TASK REQUIREMENTS
Using the entries that follow, write out the line containing "- Clcn2: (TS23, RNA in situ) PMID:21267068", the line containing "- Cntn3: (TS23, RNA in situ) PMID:21267068", and every line between them, exactly and nothing else.
☆ ☆ ☆ ☆
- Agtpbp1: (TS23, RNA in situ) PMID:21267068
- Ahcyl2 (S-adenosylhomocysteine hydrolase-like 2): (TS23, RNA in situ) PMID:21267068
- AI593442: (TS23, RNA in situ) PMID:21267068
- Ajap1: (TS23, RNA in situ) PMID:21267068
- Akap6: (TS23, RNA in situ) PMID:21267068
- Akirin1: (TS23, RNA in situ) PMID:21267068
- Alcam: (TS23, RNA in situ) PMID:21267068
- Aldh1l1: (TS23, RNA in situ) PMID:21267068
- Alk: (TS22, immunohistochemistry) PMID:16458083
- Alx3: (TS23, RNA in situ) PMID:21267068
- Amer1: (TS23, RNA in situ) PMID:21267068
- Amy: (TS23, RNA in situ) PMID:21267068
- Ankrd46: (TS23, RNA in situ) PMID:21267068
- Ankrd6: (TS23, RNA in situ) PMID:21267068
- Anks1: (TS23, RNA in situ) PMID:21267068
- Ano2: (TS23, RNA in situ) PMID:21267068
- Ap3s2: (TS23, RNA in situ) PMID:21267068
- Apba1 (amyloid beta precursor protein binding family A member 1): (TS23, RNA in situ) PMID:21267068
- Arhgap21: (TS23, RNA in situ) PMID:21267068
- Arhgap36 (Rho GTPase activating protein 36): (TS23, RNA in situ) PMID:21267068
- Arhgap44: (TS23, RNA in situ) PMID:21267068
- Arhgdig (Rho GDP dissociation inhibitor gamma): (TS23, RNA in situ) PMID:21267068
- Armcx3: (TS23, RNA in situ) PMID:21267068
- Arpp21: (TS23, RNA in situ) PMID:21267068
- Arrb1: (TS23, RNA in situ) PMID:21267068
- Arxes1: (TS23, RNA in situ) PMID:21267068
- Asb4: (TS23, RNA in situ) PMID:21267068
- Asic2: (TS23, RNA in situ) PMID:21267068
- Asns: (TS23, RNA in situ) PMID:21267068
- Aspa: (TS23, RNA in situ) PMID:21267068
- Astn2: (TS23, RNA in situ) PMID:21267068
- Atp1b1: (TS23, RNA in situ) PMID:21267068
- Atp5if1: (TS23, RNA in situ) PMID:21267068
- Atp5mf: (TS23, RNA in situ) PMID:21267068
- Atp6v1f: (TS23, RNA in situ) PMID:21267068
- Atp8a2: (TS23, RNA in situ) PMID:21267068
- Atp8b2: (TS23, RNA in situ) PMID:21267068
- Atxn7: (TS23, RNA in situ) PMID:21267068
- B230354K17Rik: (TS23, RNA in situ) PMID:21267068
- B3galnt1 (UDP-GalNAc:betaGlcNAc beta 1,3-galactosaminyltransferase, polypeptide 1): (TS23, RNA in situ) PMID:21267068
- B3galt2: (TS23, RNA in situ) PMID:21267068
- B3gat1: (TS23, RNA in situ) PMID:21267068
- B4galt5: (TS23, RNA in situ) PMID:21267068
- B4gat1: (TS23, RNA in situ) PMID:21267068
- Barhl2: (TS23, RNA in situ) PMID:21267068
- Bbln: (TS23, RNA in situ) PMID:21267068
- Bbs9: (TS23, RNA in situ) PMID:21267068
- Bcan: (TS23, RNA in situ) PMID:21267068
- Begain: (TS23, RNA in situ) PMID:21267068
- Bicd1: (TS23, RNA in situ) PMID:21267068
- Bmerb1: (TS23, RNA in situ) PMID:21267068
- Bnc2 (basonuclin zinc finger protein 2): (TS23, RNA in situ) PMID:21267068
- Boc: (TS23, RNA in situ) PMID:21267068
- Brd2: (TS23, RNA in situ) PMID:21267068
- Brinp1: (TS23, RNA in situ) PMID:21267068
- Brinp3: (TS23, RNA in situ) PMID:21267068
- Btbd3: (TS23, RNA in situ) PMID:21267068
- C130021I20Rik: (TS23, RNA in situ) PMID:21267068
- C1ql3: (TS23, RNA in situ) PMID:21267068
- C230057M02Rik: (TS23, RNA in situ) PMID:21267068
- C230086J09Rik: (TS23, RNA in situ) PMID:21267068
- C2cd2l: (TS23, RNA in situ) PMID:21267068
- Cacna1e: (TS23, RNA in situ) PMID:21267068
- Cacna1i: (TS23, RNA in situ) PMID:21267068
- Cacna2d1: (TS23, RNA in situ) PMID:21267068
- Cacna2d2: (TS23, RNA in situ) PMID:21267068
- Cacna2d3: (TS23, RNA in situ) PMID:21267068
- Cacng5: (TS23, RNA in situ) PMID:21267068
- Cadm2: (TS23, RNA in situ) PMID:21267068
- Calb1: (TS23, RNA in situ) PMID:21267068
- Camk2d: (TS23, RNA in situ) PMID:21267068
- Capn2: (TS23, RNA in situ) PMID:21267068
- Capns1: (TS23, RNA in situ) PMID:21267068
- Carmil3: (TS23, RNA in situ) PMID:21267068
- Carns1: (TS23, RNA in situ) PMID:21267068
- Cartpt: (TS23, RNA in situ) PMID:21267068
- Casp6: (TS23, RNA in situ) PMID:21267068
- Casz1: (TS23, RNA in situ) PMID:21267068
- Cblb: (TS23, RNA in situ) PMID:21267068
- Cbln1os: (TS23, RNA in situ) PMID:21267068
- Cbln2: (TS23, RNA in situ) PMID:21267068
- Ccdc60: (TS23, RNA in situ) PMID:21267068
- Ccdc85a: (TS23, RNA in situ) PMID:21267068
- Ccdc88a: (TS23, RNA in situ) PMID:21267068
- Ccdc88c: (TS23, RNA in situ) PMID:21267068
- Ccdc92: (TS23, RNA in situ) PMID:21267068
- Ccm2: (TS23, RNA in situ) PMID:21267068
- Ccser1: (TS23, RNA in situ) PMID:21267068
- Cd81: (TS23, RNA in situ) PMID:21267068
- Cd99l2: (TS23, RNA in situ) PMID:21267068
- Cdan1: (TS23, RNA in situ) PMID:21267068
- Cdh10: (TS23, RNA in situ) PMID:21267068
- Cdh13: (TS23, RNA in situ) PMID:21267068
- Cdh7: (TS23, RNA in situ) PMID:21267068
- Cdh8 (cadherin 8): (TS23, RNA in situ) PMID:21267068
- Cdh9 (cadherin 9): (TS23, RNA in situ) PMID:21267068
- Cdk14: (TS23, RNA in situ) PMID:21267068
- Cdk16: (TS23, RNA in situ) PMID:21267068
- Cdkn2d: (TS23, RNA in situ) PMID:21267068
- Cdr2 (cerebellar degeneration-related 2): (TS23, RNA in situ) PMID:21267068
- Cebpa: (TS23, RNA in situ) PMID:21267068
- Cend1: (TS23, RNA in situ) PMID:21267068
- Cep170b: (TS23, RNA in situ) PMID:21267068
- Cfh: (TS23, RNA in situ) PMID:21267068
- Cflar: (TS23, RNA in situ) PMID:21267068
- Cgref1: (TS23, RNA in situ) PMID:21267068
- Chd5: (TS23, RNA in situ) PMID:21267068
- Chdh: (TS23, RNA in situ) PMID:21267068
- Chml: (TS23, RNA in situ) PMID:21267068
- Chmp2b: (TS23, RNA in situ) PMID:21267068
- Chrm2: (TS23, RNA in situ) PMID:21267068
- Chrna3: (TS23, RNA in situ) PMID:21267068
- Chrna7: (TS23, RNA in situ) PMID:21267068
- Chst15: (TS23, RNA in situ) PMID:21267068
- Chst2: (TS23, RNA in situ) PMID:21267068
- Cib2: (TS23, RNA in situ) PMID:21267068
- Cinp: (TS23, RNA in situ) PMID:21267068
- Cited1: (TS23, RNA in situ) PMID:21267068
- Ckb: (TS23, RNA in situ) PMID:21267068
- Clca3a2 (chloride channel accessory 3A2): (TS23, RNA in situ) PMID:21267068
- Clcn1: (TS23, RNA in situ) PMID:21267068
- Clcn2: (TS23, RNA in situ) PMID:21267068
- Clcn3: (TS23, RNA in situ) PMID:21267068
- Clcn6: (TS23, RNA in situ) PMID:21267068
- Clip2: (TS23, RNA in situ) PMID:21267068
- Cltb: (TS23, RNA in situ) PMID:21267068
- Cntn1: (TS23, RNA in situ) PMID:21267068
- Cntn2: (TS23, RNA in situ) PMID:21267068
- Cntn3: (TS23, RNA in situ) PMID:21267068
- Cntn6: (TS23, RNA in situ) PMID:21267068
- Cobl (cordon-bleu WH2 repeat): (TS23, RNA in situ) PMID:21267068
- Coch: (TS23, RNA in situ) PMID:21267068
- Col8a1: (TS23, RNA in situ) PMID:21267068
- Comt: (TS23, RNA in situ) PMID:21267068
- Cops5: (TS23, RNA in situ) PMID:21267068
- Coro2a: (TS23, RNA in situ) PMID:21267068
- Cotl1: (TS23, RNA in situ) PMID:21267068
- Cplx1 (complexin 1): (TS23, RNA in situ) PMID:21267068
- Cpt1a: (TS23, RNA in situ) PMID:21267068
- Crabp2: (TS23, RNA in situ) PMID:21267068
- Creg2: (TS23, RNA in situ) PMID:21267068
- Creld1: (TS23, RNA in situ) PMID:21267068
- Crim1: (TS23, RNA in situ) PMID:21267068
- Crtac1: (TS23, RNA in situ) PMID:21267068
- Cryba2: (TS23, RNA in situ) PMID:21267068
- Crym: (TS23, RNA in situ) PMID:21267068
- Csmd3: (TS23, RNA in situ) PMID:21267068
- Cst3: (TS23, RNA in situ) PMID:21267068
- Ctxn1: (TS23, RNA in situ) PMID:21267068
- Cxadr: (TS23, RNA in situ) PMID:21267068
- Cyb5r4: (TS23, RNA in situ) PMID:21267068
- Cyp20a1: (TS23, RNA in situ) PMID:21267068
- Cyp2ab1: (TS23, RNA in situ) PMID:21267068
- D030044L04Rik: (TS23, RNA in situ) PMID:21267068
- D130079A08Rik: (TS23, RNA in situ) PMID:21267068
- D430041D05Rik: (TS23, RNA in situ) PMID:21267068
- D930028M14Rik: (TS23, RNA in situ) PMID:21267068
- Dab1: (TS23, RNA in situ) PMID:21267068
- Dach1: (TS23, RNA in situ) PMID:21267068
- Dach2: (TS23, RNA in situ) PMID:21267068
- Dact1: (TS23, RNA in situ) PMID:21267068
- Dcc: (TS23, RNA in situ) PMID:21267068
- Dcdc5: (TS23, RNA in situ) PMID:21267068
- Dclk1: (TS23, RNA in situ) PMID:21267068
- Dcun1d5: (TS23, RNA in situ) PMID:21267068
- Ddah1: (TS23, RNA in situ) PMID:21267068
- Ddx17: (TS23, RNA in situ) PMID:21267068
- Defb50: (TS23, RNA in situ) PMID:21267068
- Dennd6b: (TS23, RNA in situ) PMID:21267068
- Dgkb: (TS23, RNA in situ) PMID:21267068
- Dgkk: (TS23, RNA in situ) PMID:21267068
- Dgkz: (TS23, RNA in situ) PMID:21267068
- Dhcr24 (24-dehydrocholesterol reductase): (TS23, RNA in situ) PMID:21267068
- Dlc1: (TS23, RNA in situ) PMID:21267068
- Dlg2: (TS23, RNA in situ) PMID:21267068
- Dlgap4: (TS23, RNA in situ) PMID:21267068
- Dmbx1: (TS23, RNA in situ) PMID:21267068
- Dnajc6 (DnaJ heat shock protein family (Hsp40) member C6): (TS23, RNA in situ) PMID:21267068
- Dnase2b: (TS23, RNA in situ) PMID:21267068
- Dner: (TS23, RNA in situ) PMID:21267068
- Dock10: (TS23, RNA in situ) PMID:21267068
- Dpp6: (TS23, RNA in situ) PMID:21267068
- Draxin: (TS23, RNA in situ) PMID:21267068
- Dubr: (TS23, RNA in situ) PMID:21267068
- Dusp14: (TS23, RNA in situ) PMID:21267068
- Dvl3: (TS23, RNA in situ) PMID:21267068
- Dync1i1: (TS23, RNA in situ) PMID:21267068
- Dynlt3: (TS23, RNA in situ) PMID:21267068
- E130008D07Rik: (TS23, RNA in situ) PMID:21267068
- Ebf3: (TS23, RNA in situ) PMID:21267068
☆ ☆ ☆ ☆
WRITTEN REPLY
- Clcn2: (TS23, RNA in situ) PMID:21267068
- Clcn3: (TS23, RNA in situ) PMID:21267068
- Clcn6: (TS23, RNA in situ) PMID:21267068
- Clip2: (TS23, RNA in situ) PMID:21267068
- Cltb: (TS23, RNA in situ) PMID:21267068
- Cntn1: (TS23, RNA in situ) PMID:21267068
- Cntn2: (TS23, RNA in situ) PMID:21267068
- Cntn3: (TS23, RNA in situ) PMID:21267068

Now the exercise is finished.